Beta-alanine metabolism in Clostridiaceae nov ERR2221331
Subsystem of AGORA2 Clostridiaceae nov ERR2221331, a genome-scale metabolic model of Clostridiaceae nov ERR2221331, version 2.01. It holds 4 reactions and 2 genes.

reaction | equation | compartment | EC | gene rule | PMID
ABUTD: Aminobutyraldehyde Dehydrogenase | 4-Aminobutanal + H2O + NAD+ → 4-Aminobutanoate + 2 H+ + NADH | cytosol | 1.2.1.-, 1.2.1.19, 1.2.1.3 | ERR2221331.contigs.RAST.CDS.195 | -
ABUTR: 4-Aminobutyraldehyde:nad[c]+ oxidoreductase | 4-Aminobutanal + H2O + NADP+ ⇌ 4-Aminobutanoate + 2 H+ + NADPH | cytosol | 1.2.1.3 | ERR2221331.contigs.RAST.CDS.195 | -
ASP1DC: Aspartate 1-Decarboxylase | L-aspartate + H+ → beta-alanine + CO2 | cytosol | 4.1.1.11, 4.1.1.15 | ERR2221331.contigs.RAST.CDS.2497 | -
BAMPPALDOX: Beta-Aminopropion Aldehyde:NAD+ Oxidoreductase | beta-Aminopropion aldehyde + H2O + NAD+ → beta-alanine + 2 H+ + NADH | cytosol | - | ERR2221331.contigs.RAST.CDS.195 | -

+++

What the exercise asks: Return all lines above that mention the word "Clostridiaceae".

Finished exercise:
Beta-alanine metabolism in Clostridiaceae nov ERR2221331
Subsystem of AGORA2 Clostridiaceae nov ERR2221331, a genome-scale metabolic model of Clostridiaceae nov ERR2221331, version 2.01. It holds 4 reactions and 2 genes.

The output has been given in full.